DNV granted status as authorizing body for IVDR certification
The European Commission has recognised DNV as a notified body for the certification of devices under the European Union's In Vitro Diagnostic Regulation (IVDR). This designation brings greater capacity to the certification market, helping more device manufacturers access the EU market.
In vitro diagnostic (IVD) devices, which include tests used to determine a person's health status, ranging from pregnancy and cholesterol tests to HIV screening, COVID-19 tests, and cancer marker detection, are subject to more rigorous and structured regulatory requirements under the IVDR. The regulation, which replaced the previous IVD Directive (IVDD) in 2017, aims to ensure higher standards of safety and performance for IVD devices in the European market.

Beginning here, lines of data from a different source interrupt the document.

1. Succinate:fumarate antiporter
   Succinate [cytosol] + Fumarate [extracellular space] <-> Fumarate [cytosol] + Succinate [extracellular space]
Subsystem: FUM transport

1. Sulfite reductase (ferredoxin dependent)
   8 H+ + Sulfite + 3 Ferredoxin (reduced form 4:2) -> 3 H2O + Hydrogen sulfide + 3 Ferredoxin (oxidized form 4:2)  (cytosol)
Subsystem: Sulfur metabolism

1. Hydrogen peroxide reductase (thioredoxin), EC 1.11.1.16
   Hydrogen peroxide + Reduced thioredoxin -> 2 H2O + Oxidized thioredoxin  (cytosol)
   Genes: WP_006943166.1 or (WP_006943031.1 and WP_040774302.1)
Subsystem: Cofactor and Prosthetic Group Metabolism

1. TMDSf, EC 2.1.1.45
   DUMP + Reduced FMN + 5,10-Methylenetetrahydrofolate -> DTMP + FMN + 5,6,7,8-Tetrahydrofolate  (cytosol)
Subsystem: Nucleotide interconversion

1. Tryptophan transaminase, EC 2.6.1.27
   2-Oxoglutarate + L-Tryptophan <-> L-Glutamate + Indolepyruvate  (cytosol)
   Genes: WP_006942084.1
Subsystem: Tryptophan metabolism

1. UDP-N-acetyl-D-glucosamine 2-epimerase (Hydrolysis), EC 5.1.3.7
   H2O + UDP-N-acetyl-D-glucosamine -> N-Acetyl-D-mannosamine + H+ + UDP  (cytosol)
   Genes: WP_006942744.1
Subsystem: Aminosugar metabolism
Biotin metabolism in Chlamydia trachomatis Ia/SotonIa3
Subsystem of Path2Models BMID000000142280, a genome-scale metabolic model of Chlamydia trachomatis Ia/SotonIa3. It holds 13 reactions and 7 genes.
The model assigns no subsystems; reactions are grouped by the KEGG pathway of their KEGG reaction. Arrows are two-way because the pipeline did not curate directions.

- H(+) + AMP + Holo-[carboxylase] <-> biotinyl-5'-AMP + Apo-[carboxylase] in the intracellular. Biotinyl-5'-AMP:apo-[carboxylase] ligase (AMP-forming) (EC 6.3.4.10, 6.3.4.11, 6.3.4.15, 6.3.4.9), encoded by SOTONIA3_00773.
- H(+) + ATP + biotin <-> diphosphate(3-) + biotinyl-5'-AMP in the intracellular. biotin:CoA ligase (AMP-forming) (EC 6.2.1.11, 6.3.4.10, 6.3.4.11, 6.3.4.15, 6.3.4.9), encoded by SOTONIA3_00773.
- diphosphate(3-) + AMP + pimeloyl-CoA(5-) <-> CoA + pimelate(2-) + ATP in the intracellular. 6-Carboxyhyxanoate:CoA ligase (AMP-forming) (EC 6.2.1.14), encoded by MetaCyc_GJU4_826_MONOMER.
- H(+) + NADPH + 3-Ketoglutaryl-[acp] methyl ester <-> NADP(+) + 3-Hydroxyglutaryl-[acp] methyl ester in the intracellular. 3-hydroxyglutaryl-[acp]-methyl-ester:NADP+ oxidoreductase (EC 1.1.1.100), encoded by SOTONIA3_00248.
- H2O + Enoylglutaryl-[acp] methyl ester <-> 3-Hydroxyglutaryl-[acp] methyl ester in the intracellular. 3-hydroxyglutaryl-[acp]-methyl-ester hydro-lyase (EC 4.2.1.59), encoded by SOTONIA3_00566.
- H(+) + NADPH + Enoylglutaryl-[acp] methyl ester <-> NADP(+) + Glutaryl-[acp] methyl ester in the intracellular. glutaryl-[acp]-methyl-ester:NADP+ oxidoreductase (EC 1.3.1.10), encoded by SOTONIA3_00106.
- CO(2) + holo-[acyl-carrier protein] + 3-Ketopimeloyl-[acp] methyl ester <-> carboxyacetyl-[acyl-carrier protein] + Glutaryl-[acp] methyl ester in the intracellular. glutaryl-[acp]-methyl-ester:malonyl-[acyl-carrier protein] C-acyltransferase (decarboxylating) (EC 2.3.1.179, 2.3.1.41), encoded by SOTONIA3_00826.
- CO(2) + holo-[acyl-carrier protein] + 3-Ketoglutaryl-[acp] methyl ester <-> carboxyacetyl-[acyl-carrier protein] + Malonyl-[acp] methyl ester in the intracellular. malonyl-[acyl-carrier protein]-methyl-ester:malonyl-[acyl-carrier protein] C-acyltransferase (EC 2.3.1.179, 2.3.1.41), encoded by SOTONIA3_00826.
- H(+) + NADPH + 3-Ketopimeloyl-[acp] methyl ester <-> NADP(+) + 3-Hydroxypimeloyl-[acp] methyl ester in the intracellular. 3-hydroxypimeloyl-[acp]-methyl-ester:NADP+ oxidoreductase (EC 1.1.1.100), encoded by SOTONIA3_00248.
- H2O + Enoylpimeloyl-[acp] methyl ester <-> 3-Hydroxypimeloyl-[acp] methyl ester in the intracellular. 3-hydroxypimeloyl-[acp]-methyl-ester hydro-lyase (EC 4.2.1.59), encoded by SOTONIA3_00566.
- H(+) + NADPH + Enoylpimeloyl-[acp] methyl ester <-> Pimelyl-[acyl-carrier protein] methyl ester + NADP(+) in the intracellular. pimelyl-[acyl-carrier protein]-methyl-ester:NADP+ oxidoreductase (EC 1.3.1.10), encoded by SOTONIA3_00106.
- H(+) + L-alanine zwitterion + pimeloyl-CoA(5-) <-> 8-amino-7-oxononanoic acid zwitterion + CoA + CO(2) in the intracellular. 6-Carboxyhexanoyl-CoA:L-alanine C-carboxyhexanoyltransferase (decarboxylating) (EC 2.3.1.47), encoded by SOTONIA3_00833 or MetaCyc_GJU4_826_MONOMER.
- 8-amino-7-oxononanoic acid zwitterion + CO(2) + holo-[acyl-carrier protein] <-> Pimelyl-[acyl-carrier protein] + L-alanine zwitterion in the intracellular. RXN-11484.c (EC 2.3.1.47), encoded by SOTONIA3_00833.
F420 biosynthesis, archaea (module M00378, partly present)
Step 2: 5-Amino-5-(4-hydroxybenzyl)-6-(D-ribitylimino)-5,6-dihydrouracil <=> 7,8-Didemethyl-8-hydroxy-5-deazariboflavin. 5-Amino-5-(4-hydroxybenzyl)-6-(D-ribitylimino)-5,6-dihydrouracil + S-Adenosyl-L-methionine <=> 7,8-Didemethyl-8-hydroxy-5-deazariboflavin + Ammonia + L-Methionine + 5'-Deoxyadenosine (R12162, EC 4.3.1.32). Catalysed by FO synthase: fbiC.
Step 3: New starting compound: (2S)-2-Phospholactate <=> (2S)-Lactyl-2-diphospho-5'-guanosine. (2S)-2-Phospholactate + GTP <=> (2S)-Lactyl-2-diphospho-5'-guanosine + Diphosphate (R09397, EC 2.7.7.68). Catalysed by 2-phospho-L-lactate/phosphoenolpyruvate guanylyltransferase: cofC (CFH99_17275), CFH99_24615.
Step 4: (2S)-Lactyl-2-diphospho-5'-guanosine + 7,8-Didemethyl-8-hydroxy-5-deazariboflavin <=> Coenzyme F420-0. 7,8-Didemethyl-8-hydroxy-5-deazariboflavin + (2S)-Lactyl-2-diphospho-5'-guanosine <=> Coenzyme F420-0 + GMP (R09398, EC 2.7.8.28). Catalysed by LPPG:FO 2-phospho-L-lactate transferase: CFH99_18250.
Step 5: Coenzyme F420-0 <=> Coenzyme F420-1. Coenzyme F420-0 + GTP + L-Glutamate <=> Coenzyme F420-1 + GDP + Orthophosphate (R09399, EC 6.3.2.31). Catalysed by dehydro coenzyme F420 reductase / coenzyme F420-0:L-glutamate ligase / coenzyme F420-1:gamma-L-glutamate ligase: CFH99_18255.
Step 6: Coenzyme F420-1 <=> Coenzyme F420. Coenzyme F420-1 + GTP + L-Glutamate <=> Coenzyme F420 + GDP + Orthophosphate (R09400, EC 6.3.2.34). Catalysed by dehydro coenzyme F420 reductase / coenzyme F420-0:L-glutamate ligase / coenzyme F420-1:gamma-L-glutamate ligase: CFH99_18255.

Pyrimidine deoxyribonucleotide biosynthesis, UDP => dTTP (module M00938, partly present)
Step 1: UDP <=> dUDP. Reaction R02018 (CFH99_05750), as in step 7 of module M00053.
Step 2: dUDP <=> dUTP. Reaction R02331 (CFH99_18100), as in step 8 of module M00053.
Step 3: dUTP <=> dUMP. dUTP + H2O <=> dUMP + Diphosphate (R02100, EC 3.6.1.23). Catalysed by dUTP diphosphatase: CFH99_11300.
Step 4: dUMP <=> dTMP. dUMP + 5,10-Methylenetetrahydrofolate <=> Dihydrofolate + dTMP (R02101, EC 2.1.1.45). Catalysed by thymidylate synthase: CFH99_14510.
Step 5: dTMP <=> dTDP. ATP + dTMP <=> ADP + dTDP (R02094, EC 2.7.4.9). Catalysed by dTMP kinase: tmk (CFH99_01990).
Step 6: dTDP <=> dTTP. ATP + dTDP <=> ADP + dTTP (R02093, EC 2.7.4.6). Catalysed by nucleoside-diphosphate kinase: CFH99_18100.

NAD biosynthesis, tryptophan => quinolinate => NAD (module M00912, partly present)
Step 1: L-Tryptophan <=> L-Formylkynurenine. L-Tryptophan + Oxygen <=> L-Formylkynurenine (R00678, EC 1.13.11.11). Catalysed by tryptophan 2,3-dioxygenase: CFH99_16935.
Step 2: L-Formylkynurenine <=> L-Kynurenine. Reaction R01959. No gene of this genome is placed on this step.
Step 3: L-Kynurenine <=> 3-Hydroxy-L-kynurenine. Reaction R01960. No gene of this genome is placed on this step.
Step 4: 3-Hydroxy-L-kynurenine <=> 3-Hydroxyanthranilate. 3-Hydroxy-L-kynurenine + H2O <=> 3-Hydroxyanthranilate + L-Alanine (R02668, EC 3.7.1.3). Catalysed by kynureninase: CFH99_13640.
Step 5: 3-Hydroxyanthranilate <=> 2-Amino-3-carboxymuconate semialdehyde. Reaction R02665. No gene of this genome is placed on this step.
Step 6: 2-Amino-3-carboxymuconate semialdehyde <=> Quinolinate. Quinolinate + H2O <=> 2-Amino-3-carboxymuconate semialdehyde (R04293). Non-enzymatic.
Step 7: Quinolinate <=> Nicotinate D-ribonucleotide. Reaction R03348 (nadC), as in step 3 of module M00115.
Step 8: Nicotinate D-ribonucleotide <=> Deamino-NAD+. Reaction R03005 (CFH99_16720), as in step 4 of module M00115.
Step 9: Deamino-NAD+ <=> NAD+. Reaction R00189 (CFH99_14745), as in step 5 of module M00115. Alternatively: Reaction R00257 (CFH99_15400), as in step 5 of module M00115.

Thiamine biosynthesis, prokaryotes, AIR (+ DXP/glycine) => TMP/TPP (module M00895, partly present)
Step 1: Sulfur-carrier protein <=> Adenylyl-[sulfur-carrier protein]. Reaction R07459. No gene of this genome is placed on this step.
Step 2: Adenylyl-[sulfur-carrier protein] <=> Thiocarboxy-[sulfur-carrier protein]. Reaction R07461. No gene of this genome is placed on this step.
Step 3: New starting compound: Glycine <=> Iminoglycine. Glycine + Oxygen <=> Iminoglycine + Hydrogen peroxide (R07463, EC 1.4.3.19). Catalysed by glycine oxidase: CFH99_19860.
Step 4: 1-Deoxy-D-xylulose 5-phosphate + Iminoglycine + Thiocarboxy-[sulfur-carrier protein] <=> 2-[(2R,5Z)-2-Carboxy-4-methylthiazol-5(2H)-ylidene]ethyl phosphate. 1-Deoxy-D-xylulose 5-phosphate + Iminoglycine + Thiocarboxy-[sulfur-carrier protein] <=> 2-[(2R,5Z)-2-Carboxy-4-methylthiazol-5(2H)-ylidene]ethyl phosphate + Sulfur-carrier protein + 2 H2O (R10247, EC 2.8.1.10). Catalysed by thiazole synthase: CFH99_19850.
Step 5: 2-[(2R,5Z)-2-Carboxy-4-methylthiazol-5(2H)-ylidene]ethyl phosphate <=> 2-(2-Carboxy-4-methylthiazol-5-yl)ethyl phosphate. Reaction R09977. No gene of this genome is placed on this step.
Step 6: New starting compound: Aminoimidazole ribotide <=> 4-Amino-2-methyl-5-(phosphooxymethyl)pyrimidine. Aminoimidazole ribotide + S-Adenosyl-L-methionine <=> 4-Amino-2-methyl-5-(phosphooxymethyl)pyrimidine + 5'-Deoxyadenosine + L-Methionine + Formate + CO (R03472, EC 4.1.99.17). Catalysed by phosphomethylpyrimidine synthase: CFH99_19835.
Step 7: 4-Amino-2-methyl-5-(phosphooxymethyl)pyrimidine <=> 4-Amino-5-hydroxymethyl-2-methylpyrimidine diphosphate. ATP + 4-Amino-2-methyl-5-(phosphooxymethyl)pyrimidine <=> ADP + 4-Amino-5-hydroxymethyl-2-methylpyrimidine diphosphate (R04509, EC 2.7.4.7). Catalysed by hydroxymethylpyrimidine/phosphomethylpyrimidine kinase: CFH99_19840.
Step 8: 4-Amino-5-hydroxymethyl-2-methylpyrimidine diphosphate + 2-(2-Carboxy-4-methylthiazol-5-yl)ethyl phosphate <=> Thiamin monophosphate. 4-Amino-5-hydroxymethyl-2-methylpyrimidine diphosphate + 2-(2-Carboxy-4-methylthiazol-5-yl)ethyl phosphate <=> Thiamin monophosphate + Diphosphate + CO2 (R10712, EC 2.5.1.3). Catalysed by thiamine-phosphate pyrophosphorylase: CFH99_19845, thiE (CFH99_19865).
Step 9: Thiamin monophosphate <=> Thiamin diphosphate. ATP + Thiamin monophosphate <=> ADP + Thiamin diphosphate (R00617, EC 2.7.4.16). Catalysed by thiamine-monophosphate kinase: CFH99_17240.

Trans-cinnamate degradation, trans-cinnamate => acetyl-CoA (module M00545, partly present)
Step 1: trans-Cinnamate <=> cis-3-(3-Carboxyethenyl)-3,5-cyclohexadiene-1,2-diol. trans-Cinnamate + Oxygen + NADH + H+ <=> cis-3-(3-Carboxyethenyl)-3,5-cyclohexadiene-1,2-diol + NAD+ (R06783, EC 1.14.12.19). Catalysed by 3-phenylpropionate/trans-cinnamate dioxygenase ferredoxin reductase component: CFH99_00820, CFH99_22645; 3-phenylpropionate/trans-cinnamate dioxygenase ferredoxin component: CFH99_13055.
Step 2: cis-3-(3-Carboxyethenyl)-3,5-cyclohexadiene-1,2-diol <=> trans-2,3-Dihydroxycinnamate. Reaction R06785. No gene of this genome is placed on this step.
Step 3: From the substrate of step 1: trans-Cinnamate <=> trans-3-Hydroxycinnamate. Reaction R06781. No gene of this genome is placed on this step.
Step 4: trans-3-Hydroxycinnamate <=> trans-2,3-Dihydroxycinnamate. trans-3-Hydroxycinnamate + Oxygen + NADH + H+ <=> trans-2,3-Dihydroxycinnamate + H2O + NAD+ (R06787, EC 1.14.13.127). Catalysed by 3-(3-hydroxy-phenyl)propionate hydroxylase: CFH99_22565.
Step 5: trans-2,3-Dihydroxycinnamate <=> 2-Hydroxy-6-ketononatrienedioate. Reaction R06788. No gene of this genome is placed on this step.
Step 6: 2-Hydroxy-6-ketononatrienedioate <=> 2-Hydroxy-2,4-pentadienoate. Reaction R06789. No gene of this genome is placed on this step.
Step 7: 2-Hydroxy-2,4-pentadienoate <=> 4-Hydroxy-2-oxopentanoate. 2-Hydroxy-2,4-pentadienoate + H2O <=> 4-Hydroxy-2-oxopentanoate (R02601, EC 4.2.1.80). Catalysed by 2-keto-4-pentenoate hydratase: CFH99_00765, CFH99_13580.
Step 8: 4-Hydroxy-2-oxopentanoate <=> Acetaldehyde. Acetaldehyde + Pyruvate <=> 4-Hydroxy-2-oxopentanoate (R00750, EC 4.1.3.39). Catalysed by 4-hydroxy 2-oxovalerate aldolase: dmpG (CFH99_00775), dmpG (CFH99_13570).
Step 9: Acetaldehyde <=> Acetyl-CoA. Acetaldehyde + CoA + NAD+ <=> Acetyl-CoA + NADH + H+ (R00228, EC 1.2.1.10). Catalysed by acetaldehyde dehydrogenase: CFH99_00770, CFH99_13575.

Key elements of the IVDR include a new risk-based classification system, stricter notified body involvement, enhanced clinical evidence and performance evaluation demands, stringent post-market surveillance, and traceability and transparency requirements. Manufacturers must proactively plan certification strategies to address notified body capacity constraints, submit complete documentation, and align with timelines to maintain market access in the EU.
DNV, among the top 5 notified bodies for medical device certification, offers extensive expertise and technical competence in IVD device certification. The company's goal is to reduce risks and help manufacturers get to market faster. DNV's global team of auditors, technical assessors, and clinicians are prepared to deliver efficient certification with uncompromising reliability.
Cecilie Gudesen Torp, Global Director of Medical Services, Supply Chain & Product Assurance at DNV, expressed that there will be significant regulatory changes for Medical Devices and IVD's in 2024. Insights suggest that these changes will require manufacturers to reevaluate their strategies and seek out reliable partners like DNV to navigate the complex regulatory landscape.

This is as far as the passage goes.